Studio album by Tommy James and the Shondells
- Released: December 1968
- Recorded: 1968
- Genre: Psychedelic; pop; bubblegum;
- Length: 32:45
- Label: Roulette
- Producer: Tommy James and the Shondells

Tommy James and the Shondells chronology
| Mony Mony (1968) | Crimson & Clover (1968) | Cellophane Symphony (1969) |

Singles from Crimson & Clover
- "Do Something to Me" Released: October 1968; "Crimson and Clover" Released: November 1968; "Crystal Blue Persuasion" Released: June 1969;

= Crimson & Clover (album) =

Crimson & Clover is the sixth studio album by American rock band Tommy James and the Shondells. It features the #1 hit, its title track as well as the #2 hit "Crystal Blue Persuasion". The album Crimson & Clover was released in December 1968 and reached a peak of #8 on the Billboard 200.

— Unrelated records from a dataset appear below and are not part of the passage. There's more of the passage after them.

Virion - Hepatitis viruses - Phasianus colchicus (Ring-necked pheasant)
KEGG pathway pcoc03272
Organism: Phasianus colchicus (Ring-necked pheasant) (Eukaryotes > Animals > Birds > Galliformes)
Class: Genetic Information Processing > Information processing in viruses

Genes
- HSPG2 (116238347): basement membrane-specific heparan sulfate proteoglycan core protein isoform X1 [K06255]
- EGFR (116232773): epidermal growth factor receptor isoform X1 [K04361; EC 2.7.10.1]
- SCARB1 (116228651): scavenger receptor class B member 1 isoform X1 [K13885]
- CD81 (116243046): CD81 antigen [K06508]
- CLDN4 (116227845): claudin-4 [K06087]
- CLDN3 (116227846): claudin-3-like [K06087]
- 116228214: claudin-4-like [K06087]
- CLDN5 (116228719): claudin-5 [K06087]
- CLDN2 (116229703): claudin-2 [K06087]
- CLDN34 (116230709): claudin-34 [K06087]
- CLDN18 (116230844): claudin-18 isoform X1 [K06087]
- CLDN23 (116231159): claudin-23 [K06087]
- CLDN25 (116232991): putative claudin-25 [K06087]
- CLDN1 (116235340): claudin-1 [K06087]
- CLDN16 (116235542): claudin-16 [K06087]
- 116236398: claudin-19-like [K06087]
- 116238012: claudin-22-like [K06087]
- 116238013: claudin-22-like [K06087]
- CLDN19 (116238338): claudin-19 [K06087]
- 116238343: claudin-16-like [K06087]
- CLDN7 (116239552): claudin-7 [K06087]
- CLDN10 (116240285): claudin-10 [K06087]
- CLDN20 (116241119): claudin-20 [K06087]
- 116241951: claudin-8-like [K06087]
- CLDN14 (116242095): claudin-14 [K06087]
- 116242096: claudin-8-like [K06087]
- CLDN12 (116243193): claudin-12 [K06087]
- CLDN11 (116243386): claudin-11 [K06087]
- OCLN (116235753): occludin isoform X1 [K06088]
- CD9 (116231391): CD9 antigen isoform X1 [K06460]
- LAMP2 (116234894): lysosome-associated membrane glycoprotein 2 isoform X1 [K06528]
- LAMP1 (116242806): lysosome-associated membrane glycoprotein 1 [K06528]
- DPP4 (116232919): dipeptidyl peptidase 4 [K01278; EC 3.4.14.5]
- PDCD6IP (116227227): programmed cell death 6-interacting protein isoform X1 [K12200]
- IST1 (116243691): IST1 homolog [K19476]
- CHMP1B (116229519): charged multivesicular body protein 1b [K12197]
- CHMP1A (116244046): charged multivesicular body protein 1a [K12197]
- CHMP4B (116235129): charged multivesicular body protein 4b [K12194]
- CHMP7 (116238397): charged multivesicular body protein 7 [K15053]
- VPS4B (116226392): vacuolar protein sorting-associated protein 4B [K12196]
- VPS4A (116243687): vacuolar protein sorting-associated protein 4A [K12196]
- CD63 (116235215): CD63 antigen [K06497]
- EPCAM (116232450): epithelial cell adhesion molecule [K06737]
- TGOLN2 (116231336): trans-Golgi network integral membrane protein 2 isoform X1 [K27870]
- TSG101 (116242902): tumor susceptibility gene 101 protein [K12183]
MapMan bin: Protein biosynthesis > organelle machinery > plastidial ribosome > small ribosomal subunit proteome > component psRPS17
Species: Allium sativum
Database: MapMan bin assignment (PLAZA 5.0)
Identifier: 17.7.2.2.17
Parent terms: is a Protein biosynthesis > organelle machinery > plastidial ribosome > small ribosomal subunit proteome

Genes assigned to this bin (1):
- Asa1G03710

Based on suggestions from radio stations the group chose to create an extended five-and-a-half minute long version of the title song for the album. The first two verses were copied without lead vocals, and then overdubbed with guitar solos by Shondells guitarist Ed Gray using steel guitars and fuzz guitars, as well as an extended one-minute wah-wah pedal finish. During tape copying a slight speed error was inadvertently introduced. This resulted in a small drop in pitch during the new guitar solo sections, which went unfixed.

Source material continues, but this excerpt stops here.